Athough most in the media apparently don't want to mention it, this moral confusion is not unconnected to the Santorums being catholic fundamentalists. Don't get me wrong: I know many Christians are horrified at the idea of making a life-saving operation criminal. Even in the United States, nearly two-thirds of Catholics don't agree that abortion is morally wrong in all cases. Catholicism is neither a required nor a sufficient condition for making the wrong moral choices in these matters. But I can't for the life of me imagine how a secular person could ever reach the moral position the Santorums found during this story. Their stance on abortion doesn't come from the sanctity of life, nor from respect for natural law. It is all about the church declaring that abortion is evil. If you genuinely believe the Pope to be the Vicar of Christ on Earth, this is likely to trump all other considerations, be it medicine, common sense, or your responsibility to your already-born children. The sheer untenability of this position goes some way to explain falling church attendance in much of the world.

Thus the scariest thing about the Santorums is that they're not at all hypocrites: they're perfectly sincere. In matters of life-and-death, their first reference is the preachings of their church, above what the doctors tell them, above what simple common-sense would tell them is in the best interests of all their children — including those already born. And they believe this gives them the moral high-ground. Not only is Rick Santorum defending a position that many consider morally repugnant, he wants those who'd make a different choice to be prosecuted as murderers.
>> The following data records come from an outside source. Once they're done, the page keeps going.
Organism: Homo sapiens
Source: Harmonizome dataset PFOCR Pathway Figure Associations 2024
Set type: pathway
Association: protein-pathway associations extracted from figures in published literature
Measurement: association by literature curation

Genes (16):
- BMP4 (bone morphogenetic protein 4)
- CX3CL1 (C-X3-C motif chemokine ligand 1)
- CXCL16 (C-X-C motif chemokine ligand 16)
- CXCR2 (C-X-C motif chemokine receptor 2)
- CXCR4 (C-X-C motif chemokine receptor 4)
- DKK1 (dickkopf Wnt signaling pathway inhibitor 1)
- GDF10 (growth differentiation factor 10)
- GREM1 (gremlin 1, DAN family BMP antagonist)
- HGF (hepatocyte growth factor)
- IGF1 (insulin like growth factor 1)
- IGF2 (insulin like growth factor 2)
- LOX (lysyl oxidase)
- LOXL2 (lysyl oxidase like 2)
- MMP2 (matrix metallopeptidase 2)
- MMP9 (matrix metallopeptidase 9)
- TGFBR3 (transforming growth factor beta receptor 3)

Gene list: PMC10177044__F2
Ratio of p38 signaling to ERK determines whether cancer cells enter a dormant state or undergo proliferation (Pathway Figure Optical Character Recognition, )
Study: PMC10177044
Link: https://pfocr.wikipathways.org/figures/PMC10177044__F2.html
Organism: Homo sapiens
Source: Harmonizome dataset CCLE Cell Line Proteomics
Set type: cell line
Association: gene-cell line associations by differential expression of genes across cell lines
Measurement: protein expression by mass spectrometry

Genes (346):
SAR1A, MYL3, TNK2, CRYBG2, PANX2, PRKACB, PLPBP, CAPS, ANP32E, OBI1, C1orf122, ABRAXAS1, STMN1, TK1, MXRA8, PDLIM7, UBE2D4, SURF2, NAA40, CEP164, PDLIM4, RMI1, RNASEH2B, CNKSR2, GTF2H1,
APIP, DCTPP1, ZNF22, TRIM3, TRAM2, UBAP1, SUMF2, SNRNP35, THUMPD2, DUSP4, COX7B, WDR75, PLAT, SLC7A2, MLLT11, LIN28B, KHDC4, PRPH, LZTR1, PPP2R3C, DDX5, EIF4G2, AIF1, CWC22, ZNF629,
IRGQ, TAF1C, NUP88, HAUS7, TFE3, C1R, NUDCD3, CEP128, JPT1, ACTBL2, TNRC6B, FEM1B, TAF6L, PTBP3, STN1, SRP72, EPS8L3, MAPKAPK2, DENND4B, IFNAR1, COMMD2, BABAM1, PRTFDC1, CHCHD7, RNF40,
USP1, SPRY1, ANKRD26, ADD1, GID8, ZNF609, AP3M2, ZFAND5, TRIM8, REXO4, GFPT2, LARP4B, CSRP3, SFXN1, SFN, PSMC3IP, NAP1L4, PAAF1, LMBRD1, PAXX, EIF3D, UPF3A, FTH1, ESYT1, ZC3H14,
RPUSD2, SPTBN1, HSD17B7, COL7A1, PHF20, LAMB1, PLEKHA1, PTMA, OGFR, TMEM179B, HLA-B, SIAH2, ATG101, TCF12, ARHGAP11A, TRAF2, DENR, FRMD4A, ZSCAN18, MRTFA, HNRNPUL1, LMNA, MDM2, GATAD2A, MTREX,
DDAH2, PARK7, HLA-C, NIPAL1, CNN3, CNOT4, ELOB, DHX57, CBR3, SFMBT1, SAMD4B, MINK1, ARRB2, ZDBF2, ACAA1, COMMD7, UBR2, CDV3, UPRT, SLIT1, CNOT7, BRCA2, WIPI2, RPAP3, DARS2,
ZNF777, HDAC3, SLC26A6, TTC9, CCDC117, DDX6, CERS4, TTC9C, LRBA, PRKCSH, SLC4A1AP, NELL2, LPIN2, PLCG1, STMN2, WRNIP1, ENO3, SCN11A, ESD, EIF4B, MRFAP1, SLC30A1, SENP6, TOLLIP, KITLG,
SFT2D2, MRPL37, TMEM219, HSPH1, TBCD, SH3BGRL, DTWD2, FZD2, APPL1, METTL26, GTF2E2, RELA, DSCC1, PPP1R12C, RPS3, ASPSCR1, COG7, BCAT1, DDIT3, PHF10, UFC1, AMPD2, ITGA4, MCTS1, PCGF6,
LSG1, PUF60, HADHA, VTA1, UBE2B, CHORDC1, TSPAN14, TSC22D1, TOR1B, RANGAP1, GPX3, SRGAP3, CDC25C, RANGRF, APOL2, ARF5, EIF1AD, SPTBN2, ACACA, CDK5RAP3, MGAT1, FRMD6, KDM1A, TMEM209, RAD54B,
TMEM208, RPS6KA5, UBAP2, GNL2, DBNL, RPL28, AASDHPPT, YAE1, GYG1, SACS, ZNF446, SOD3, ENAH, DEGS1, ANKRD52, KRI1, HSPA9, TBCEL, PDE6D, GGPS1, PDCD6IP, NDRG2, STARD10, DCUN1D1, CERS6,
CTSC, TMF1, GOLGB1, GUSB, HAUS2, SUGP2, CRTC2, MAPRE3, REXO1, RBBP7, TBCB, MIER1, DFFA, ELF1, KIAA1143, ATP1B3, FCGRT, LPXN, SDCBP2, CD38, PITHD1, ACO1, MRM2, SHKBP1, ARFGAP3,
NUP214, SSU72, CAPG, PSMB8, BIRC5, PLA2G4A, LIN37, SQSTM1, POFUT1, WASHC2C, ITSN1, ALKBH6, MTFR1L, STK11, BIN3, HGFAC, SQOR, ARHGAP17, CSTB, HASPIN, TRIP4, RABL3, CASP7, MYL9, RAD23B,
OARD1, CNPY3, LARP6, XPNPEP3, RPS21, ILK, KSR1, DAXX, PBRM1, IP6K1, SIRT5, SNX14, ARL6IP1, MVK, TUBA1B, FHIP2A, MAP2K7, HINT1, SH3BP5, DYNC1LI2, LIMD1, WASHC5, CHCHD3, POLR2M, UAP1L1,
KHK, DNAJC10, NEDD4, DDT, COA4, CD274, RC3H2, STUB1, RBM38, TBC1D2B, MYL6, CRIP1, TNPO2, ITGB2, PCLAF, S100PBP, SNRNP40, PTGR3, SEPTIN9, HGH1, B3GNT2

Set: NCIH1573_LUNG
Lung Adenocarcinoma cell line (Cancer Cell Line Encyclopedia)
Link: https://depmap.org/portal/cell_line/NCIH1573_LUNG
GO term: xylulose metabolic process
Species: Caenorhabditis elegans
Database: Gene Ontology annotations
Description: The chemical reactions and pathways involving xylulose, the ketopentose threo-2-pentulose.
Identifier: GO:0005997
Synonyms: xylulose metabolism
Parent terms: is a pentose metabolic process
Child terms with annotated genes: xylulose catabolic process (1)
Aspect: biological process
Evidence codes: IBA biological aspect of ancestor; ISS sequence or structural similarity

Genes annotated directly (2):
- dhs-21 (L-xylulose reductase): involved in, ISS; IBA
- R08D7.7 (putative sugar kinase R08D7.7): involved in, IBA
Compound: NS309
Species: Homo sapiens
Database: Probes & Drugs

Targets (5):
- KCNN3 (potassium calcium-activated channel subfamily N member 3): agonist; cellular pActivity 6.05
- KCNN4 (potassium calcium-activated channel subfamily N member 4): agonist; biochemical pActivity 8.0
- RECQL (RecQ like helicase): biochemical pActivity 5.05
- KCNN1 (potassium calcium-activated channel subfamily N member 1): agonist; cellular pActivity 6.22
- KCNN2 (potassium calcium-activated channel subfamily N member 2): agonist; biochemical pActivity 6.2; cellular pActivity 6.1
# Warsaw breakage syndrome

Organism: Homo sapiens
Source: GenCC gene-disease validity submissions

Genes (1):
- DDX11 (DEAD/H-box helicase 11): definitive (autosomal recessive, ClinGen) PMID:20137776 PMID:23033317; strong (autosomal recessive, Labcorp Genetics (formerly Invitae)) PMID:17611414 PMID:20137776; supportive (autosomal dominant, Orphanet) PMID:20137776 PMID:23033317; definitive (autosomal recessive, G2P) PMID:20137776 PMID:23033317; 1 more

Identifier: MONDO:0013252
Large_Intestine-large intestine goblet cell
Homo sapiens, Harmonizome dataset Tabula Sapiens Gene-Cell Associations

large intestine goblet cell from large intestine associated with CL_1000320 (Tabula Sapiens)

Set type: cell type
Association: gene-cell type associations by differential expression of gene across cell types
Measurement: gene expression by RNA-seq

Genes (100):
REP15, TFF3, BEST2, ZG16, HEPACAM2, TPSG1, FCGBP, ST6GALNAC1, CAPN9, WNK4, TBX10, KLK15, ENTPD8, FER1L6, DISP2, MUC2, GALNT8, ATOH1, ANO7, SYTL2, IL37, B4GALNT2, CATSPERG, LYPD8, RETNLB,
ST6GALNAC6, ERN2, NEURL1, SACK1E, SMIM33, BCAS1, GALNT5, GALNT12, SPIRE2, TFF1, NR3C2, SPECC1, FRYL, CSRNP2, FSIP2, CEACAM5, SATB2, GSDMB, ATP2C2, MUC4, ANKRD18A, HLA-G, NPIPB15, GIPR, PRR5L,
FOXA3, CCDC14, BCL2L14, L1TD1, LAMC2, SMPD3, DOC2A, DHRS9, MYO15B, MUC13, P2RY4, AGR2, SLC6A7, SLC26A6, LLGL2, DLL4, DSCAML1, HSD11B2, CAPN8, ALG1L2, NEDD4L, LRRC31, TMEM44, SCNN1A, CYP3A5,
CFAP44, GPA33, LGALS9C, CCSER1, ABCC3, STARD5, STARD10, EPHA10, LRRC66, TMEM236, KCNV1, MCTP2, CLDN3, ARHGEF16, ANO9, CHRNA5, PDE9A, CDK11A, MYO7B, RHCE, STX19, SGSM1, DNTTIP1, AIFM3, PADI2
Set: Riboflavin synthase-like beta-barrel
Species: Homo sapiens
Database: Harmonizome dataset InterPro Predicted Protein Domain Annotations
Link: https://www.ebi.ac.uk/interpro/entry/IPR017938
Set type: protein domain
Association: protein-protein domain associations by sequence similarity to domain signatures
Measurement: association by computational motif search

Genes (19):
CYB5R1, CYB5R2, CYB5R3, CYB5R4, CYB5R5, CYBB, DUOX1, DUOX2, MTRR, NDOR1, NOS1, NOS2, NOS3, NOX1, NOX3, NOX4, NOX5, OXNAD1, POR
# SSD1

Organism: Saccharomyces cerevisiae
Source: YeastEnrichr library PPI Hubs BioGRID 2018
Set type: interaction partners of the named gene

Genes (107):
AIM4, ATG1, BRE5, CBK1, CDC28, CDC39, CHM7, CLN2, CRM1, CTS1, DBF2, DBP1, DCP2, DED1, DRS2, DSN1, EDC3, GIM3, HAL5, HEK2, HHF1, HHF2, HHT1, HHT2, HMT1,
HSK3, HSP82, INO1, IRC20, IRE1, ISW1, KEL2, LGE1, LRE1, LSM4, LSP1, MCK1, MDM1, MMR1, MPT5, NAB2, NAM7, NKP2, PAB1, PAC1, PAP1, PAT1, PCL1, PGM2, PHO85,
PKP2, PLM2, PPH3, PSK1, PSY2, PSY4, PTC7, PTK2, PUB1, PUF2, PUF3, RAD53, ROM2, RPB3, RPL16A, RPN11, RPO21, RPT5, SAP185, SAP190, SCP160, SDO1, SEC27, SIM1, SMC6,
SNF1, SPC25, SPT10, SPT21, SRO9, SSA1, SSB2, SSD1, STB6, STE20, SUN4, TEM1, TMA108, TMA46, TPK1, UBP15, UBP2, UGP1, ULP2, URN1, UTH1, UTP7, VAM6, VPS60, WHI3,
XRN1, YCK1, YCK2, YGR054W, YHL009W-A, YJL113W, ZRG8
Bifidobacterium adolescentis ATCC 15703: curated Gene Ontology annotations
Source: UniProt-GOA
Evidence codes: EXP inferred from experiment; IDA direct assay; ISS sequence or structural similarity

galactomannan metabolic process (biological process, GO:0051069)
- BAD_1030 (Mannan endo-1,4-beta-mannosidase): involved in, ISS

glucomannan metabolic process (biological process, GO:0010391)
- BAD_1030: involved in, ISS

mannan catabolic process (biological process, GO:0046355)
- BAD_1030: involved in, IDA PMID:23064345

beta-galactosidase activity (molecular function, GO:0004565)
- bgaC (Beta-galactosidase BgaC): enables, EXP PMID:33427933

homoserine O-acetyltransferase activity (molecular function, GO:0004414)
- metAA (Homoserine O-acetyltransferase): enables, EXP PMID:28581482

mannan binding (molecular function, GO:2001065)
- BAD_1030: enables, IDA PMID:23064345

mannan endo-1,4-beta-mannosidase activity (molecular function, GO:0016985)
- BAD_1030: enables, IDA PMID:23064345

oligosaccharide reducing-end xylanase activity (molecular function, GO:0033951)
- xylA (Reducing end xylose-releasing exo-oligoxylanase): enables, EXP PMID:17586675

sucrose phosphorylase activity (molecular function, GO:0009018)
- sucP (Sucrose phosphorylase): enables, EXP PMID:20691225; enables, EXP PMID:14740189
# PLCG1

Organism: Homo sapiens
Source: Harmonizome dataset Hub Proteins Protein-Protein Interactions
Set type: hub protein
Association: protein-hub protein associations from aggregated protein-protein interaction data
Measurement: association by data aggregation

phospholipase C, gamma 1. The protein encoded by this gene catalyzes the formation of inositol 1,4,5-trisphosphate and diacylglycerol from phosphatidylinositol 4,5-bisphosphate. This reaction uses calcium as a cofactor and plays an important role in the intracellular transduction of receptor-mediated tyrosine kinase activators. For example, when activated by SRC, the encoded protein causes the Ras guanine nucleotide exchange factor RasGRP1 to translocate to the Golgi, where it activates Ras. Also, this protein has been shown to be a major substrate for heparin-binding growth factor 1 (acidic fibroblast growth factor)-activated tyrosine kinase. Two transcript variants encoding different isoforms have been found for this gene. [provided by RefSeq, Jul 2008] (NCBI Entrez Gene Database, 5335)

Genes (229):
MAPT, RRAS, PICALM, SYN1, DAB1, SRC, GHR, CHAF1A, FANCA, AGTR1, KIT, PLA2G2A, RASA1, ITK, TRB, PLA2G12A, SOCS7, PRKACA, RHOU, FLT1, CHP1, PRKCA, PLA2G2F, KHDRBS1, VAV3,
AHNAK, NELFB, PTPRJ, FLNC, ACTB, PDGFRA, IL3RA, SYNCRIP, DAG1, CSMD2, ELF1, PLCG1, TNK1, GRM1, PLA2G4A, GRIN1, HCK, ERBB2, GAB2, ARHGEF2, ASAP2, MEPE, SELE, AIRE, UBC,
PTPN1, FYN, RANBP2, NTRK1, RHOA, PLCG2, SYK, TDRD1, GAB1, SERPINC1, SLC23A1, ABL1, NCK1, TUB, JMJD7-PLA2G4B, DNM1, PAK1, NOS3, IRS2, ZAP70, LIG3, AKT1, PITPNA, PPFIA4, PRKCB,
GRAP, FGFR1, USO1, VIL1, ARHGAP32, TRAIP, CHP2, TUBA1A, BTK, FLNA, SNX17, ISG20L2, LAT2, ZP2, FCGR2C, ERBB4, PDIA2, LYN, MET, TRPM7, FLNB, SHANK2, GRIN2B, ALK, SEC24B,
PPP3CA, RAG1, BCR, CAMK2A, DDR1, RET, GIT1, EPOR, LCP2, NFAT5, VAV1, PRKD1, HNRNPU, STX1A, SPEN, VAV2, PTK2, PRKN, NTRK2, EGFR, FCGR2B, PLXNB1, TRPC3, ABL2, SHC1,
ADNP, TGOLN2, SOS2, INPP5D, LIFR, WAS, SH3BP2, SH2D2A, SYNJ1, SH2B3, CKAP5, PLA2G4E, DDIT4, RIN3, CD28, PALM2AKAP2, SHB, DLX4, RPL13, RGS7, IGH, PTPN11, CD22, MAP4, DUSP15,
F2RL2, RYR1, LAT, PLA2G2D, NTRK3, PLA2G1B, AXL, PHACTR2, PRKCG, LTK, DLGAP1, PLA2G10, ASAP1, DAPP1, SUV39H2, SNX7, PPP3R1, SOS1, SHANK3, KDR, DGKZ, TYRO3, MST1R, SNAP91, RACK1,
DOK1, GRIN2A, CTSS, DLGAP3, PLXNB2, ID4, PECAM1, EPHB2, DTNBP1, PLA2G3, HCST, PPP3CC, BLNK, ICAM1, BICRA, EPX, AFF2, SF1, PPP3CB, FGFR4, EEF1A1, MAP4K1, PLA2G4B, INSR, GSN,
PLA2G2C, ARHGEF11, ARHGEF5, BAG3, LCK, FGFR3, GRB2, PLA2G2E, FGFR2, TEC, PPP3R2, PLD2, PDGFA, PLA2G12B, JAK2, ACTG1, EFS, AGAP2, ERBB3, PLA2G5, GTF2H1, EXTL3, PKN2, CD33, PLA2G6,
IGF1R, PDGFRB, CAST, CBL

Link: http://www.ncbi.nlm.nih.gov/gene/5335
Organism: Arabidopsis thaliana
Source: Gene Ontology annotations
Aspect: cellular component
Evidence codes: IBA biological aspect of ancestor; IEA electronic annotation

Genes annotated directly (3):
- AT4G18372 (Small nuclear ribonucleoprotein family protein): part of, IEA
- ATMAK3 (Acyl-CoA N-acyltransferases (NAT) superfamily protein): part of, IBA
- MAK10 (MAK10 homologue): part of, IEA; IBA

GO term: NatC complex
A conserved complex that catalyzes the transfer of an acetyl group to the N-terminal residue of a protein acceptor molecule that has a Met-Ile, Met-Leu, Met-Trp, or Met-Phe N-terminus. In Saccharomyces the complex includes Mak3p, Mak10p, and Mak31p.
Identifier: GO:0031417
Synonyms: N-terminal acetyltransferase C complex
Parent terms: is a N-terminal protein acetyltransferase complex
response to hormone
Caenorhabditis elegans, Gene Ontology annotations

Any process that results in a change in state or activity of a cell or an organism (in terms of movement, secretion, enzyme production, gene expression, etc.) as a result of a hormone stimulus.

Identifier: GO:0009725
Synonyms: response to hormone stimulus
Parent terms: is a response to endogenous stimulus; is a response to chemical
Child terms with annotated genes: cellular response to hormone stimulus (32); response to peptide hormone (17); response to steroid hormone (3)
Aspect: biological process
Evidence codes: IBA biological aspect of ancestor

Genes annotated directly (1):
- emb-8 (NADPH--cytochrome P450 reductase): involved in, IBA

Further genes annotated to more specific terms (33):
- aap-1 (SH2 domain-containing protein)
- akt-1 (Serine/threonine-protein kinase akt-1)
- akt-2 (Serine/threonine-protein kinase akt-2)
- daf-16 (Forkhead box protein O)
- daf-2 (Insulin-like receptor subunit beta;Protein kinase domain-containing protein;receptor protein-tyrosine kinase)
- daf-28 (uncharacterized protein)
- dao-5 (Nucleolar protein dao-5)
- egl-4 (cGMP-dependent protein kinase;cGMP-dependent protein kinase egl-4)
- fshr-1 (G-protein coupled receptors family 1 profile domain-containing protein)
- gnrr-1 (G-protein coupled receptors family 1 profile domain-containing protein)
- ins-35 (INSulin related)
- ins-6 (putative insulin-like peptide beta-type 5)
- jun-1 (BZIP domain-containing protein;Transcription factor jun-1)
- lpin-1 (LNS2/PITP domain-containing protein)
- mxl-3 (Protein mxl-3)
- nhr-2 (Nuclear hormone receptor family member nhr-2)
- nhr-25 (Nuclear hormone receptor family member nhr-25)
- nhr-258 (Nuclear Hormone Receptor family)
- nhr-3 (Nuclear hormone receptor family member nhr-3)
- nhr-38 (Nuclear receptor domain-containing protein)
- nhr-6 (Nuclear hormone receptor family member nhr-6)
- nhr-64 (Nuclear hormone receptor family member nhr-64)
- nhr-7 (Nuclear hormone receptor family member nhr-7)
- nhr-85 (Nuclear hormone receptor family member nhr-85)
- paqr-1 (Adiponectin receptor protein 1;Progestin and adipoQ receptor-like protein 1)
- paqr-2 (Adiponectin receptor protein)
- pcdr-1 (Melatonin receptor pdcr-1)
- pdk-1 (3-phosphoinositide-dependent protein kinase 1)
- sex-1 (Steroid hormone receptor family member cnr14)
- sgk-1 (Serine/threonine-protein kinase sgk-1)
- T26E3.4 (RWD domain-containing protein)
- unc-64 (Syntaxin-1A homolog)
- W04B5.5 (non-specific serine/threonine protein kinase)
- NUP98: (cell type enhanced, 177252629.5 Intensity)
- NXPH3: (group enriched, 9075.9 Intensity)
- NXPH4: (cell type enriched, 610110.6 Intensity)
- NXT1: (group enriched, 411935.9 Intensity)
- NYAP1: (group enriched, 226207.0 Intensity)
- NYAP2: (group enriched, 123800.9 Intensity)
- OBI1 (ORC ubiquitin ligase 1): (group enriched, 277306.6 Intensity)
- OGT: (cell type enhanced, 68812385.9 Intensity)
- OLFM1: (group enriched, 5913123.7 Intensity)
- OLFM3: (group enriched, 1958079.5 Intensity)
- OLIG1: (group enriched, 206479.7 Intensity)
- OMG: (group enriched, 23657660.0 Intensity)
- OPCML: (group enriched, 44037746.0 Intensity)
- OPN1SW (opsin 1, short wave sensitive): (cell type enriched, 381085.4 Intensity)
- OR51S1: (cell type enriched, 25824.0 Intensity)
- OSBP2: (group enriched, 999210.9 Intensity)
- OSBPL6: (cell type enhanced, 4554229.5 Intensity)
- OSBPL7: (group enriched, 34837.9 Intensity)
- OTUD5: (group enriched, 63818.3 Intensity)
- OXR1: (group enriched, 68345496.2 Intensity)
- PABIR1: (cell type enhanced, 240186.8 Intensity)
- PABIR2: (group enriched, 252384.7 Intensity)
- PABPC1L2A: (group enriched, 3062564.4 Intensity)
- PABPC1L2B: (group enriched, 3062564.4 Intensity)
- PACSIN1: (group enriched, 190373813.7 Intensity)
- PAF1 (PAF1 component of Paf1/RNA polymerase II complex): (cell type enhanced, 8869265.6 Intensity)
- PAIP2 (poly(A) binding protein interacting protein 2): (group enriched, 290642.2 Intensity)
- PAK1: (group enriched, 31544549.3 Intensity)
- PAK3: (group enriched, 3508729.7 Intensity)
- PAK5: (group enriched, 820080.2 Intensity)
- PAK6: (cell type enhanced, 3970129.6 Intensity)
- PALS2: (cell type enhanced, 43652522.5 Intensity)
- PAPOLG: (cell type enhanced, 209721.9 Intensity)
- PAQR3: (cell type enriched, 19994.4 Intensity)
- PAQR9: (group enriched, 252099.2 Intensity)
- PARD6A: (group enriched, 202979.8 Intensity)
- PARN (poly(A)-specific ribonuclease): (cell type enhanced, 113931073.8 Intensity)
- PARP2: (cell type enriched, 104507.0 Intensity)
- PAXBP1: (cell type enhanced, 1783760.4 Intensity)
- PCBP3: (group enriched, 3292363.9 Intensity)
- PCBP4: (cell type enriched, 38133.5 Intensity)
- PCDH10: (group enriched, 2059133.6 Intensity)
- PCDH17: (group enriched, 783825.5 Intensity)
- PCDH20 (protocadherin 20): (cell type enriched, 159203.3 Intensity)
- PCDH7: (group enriched, 1708722.9 Intensity)
- PCDH8: (cell type enriched, 1038823.1 Intensity)
- PCDH9: (group enriched, 4224845.0 Intensity)
- PCDHA5 (protocadherin alpha 5): (cell type enriched, 6866.4 Intensity)
- PCDHAC2: (group enriched, 978558.8 Intensity)
- PCDHGC4: (group enriched, 918072.6 Intensity)
- PCDHGC5: (group enriched, 823486.4 Intensity)
- PCED1A: (cell type enriched, 13538.3 Intensity)
- PCGF2: (group enriched, 122707.8 Intensity)
Organism: Homo sapiens
Source: Harmonizome dataset GeneRIF Biological Term Annotations
Set type: biological term
Association: gene-biological term associations from literature-supported statements describing functions of genes
Measurement: association by literature curation

Genes (94):
FLCN, FUT9, GALNT3, USB1, ATP6V1B1, TERF1, PLP1, SNCA, ASB2, CISD1, GNRHR, AICDA, HLCS, LDLR, MUC1, RUNX1, MYO6, CNOT12, STX1A, APTX, GALNT2, RLBP1, SCN10A, GRN, TCF12,
SUMO2, SNAP25, GALNT10, APOA1, SULT2B1, DKK1, CR1, F13A1, ASF1B, CGB3, CACNA1A, APOBEC3F, RABAC1, FUT3, CASR, EXT1, PLG, A4GALT, ABCG1, OGT, HSPB1, UGT1A1, FLNA, MIP, GALNT1,
STT3B, CA2, FBLN1, ASF1A, B4GALNT4, ATOX1, CHM, TNKS, VCAN, GLDC, XPC, TDH, PSIP1, C1GALT1, CYP27A1, AKR1B10, APOBEC3G, DMD, KCNH2, ABO, TCERG1, NPHS1, NEDD8, NQO1, TRAPPC2,
CYP21A2, KCNQ1, IL12RB1, FXN, DNAH11, PLTP, CYP19A1, B4GALT1, GGT1, TCIRG1, BMPR1A, CYLD, GARS1, APOB, PDIA2, PDE6A, SULT2A1, ACLY, IFNAR1

Gene list: acceptor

And he thinks this gives him the moral high-ground.

In perhaps the most quoted passage of John Stuart Mill's autobiography, he describes his father's attitude towards religion thus:

"As it was, his aversion to religion, in the sense usually attached to the term, was of the same kind as that of Lucretius; he regarded it with the feeling due not a mere mental delusion, but to a great moral evil. He looked upon it as the greatest enemy of morality; by setting up factitious excellencies — belief in creeds, devotional feelings, and ceremonies, not connected with the good of human kind — and causing these to be accepted as substitutes for genuine virtues; but above all, by radically vitiating the standard of morals, making it consist in doing the will of a being, on whom it lavishes indeed all the phrases of adulation, but whom in sober truth it depicts as eminently hateful."

Yes indeed, former Senator and presidential hopeful Santorum's "values" are not connected to the good of human kind, or even of this own family. Mill's father died in 1836, Lucretius around 55BC. Yet in the 21st century, their argument on religion's potentially toxic influence on morality remains frighteningly relevant.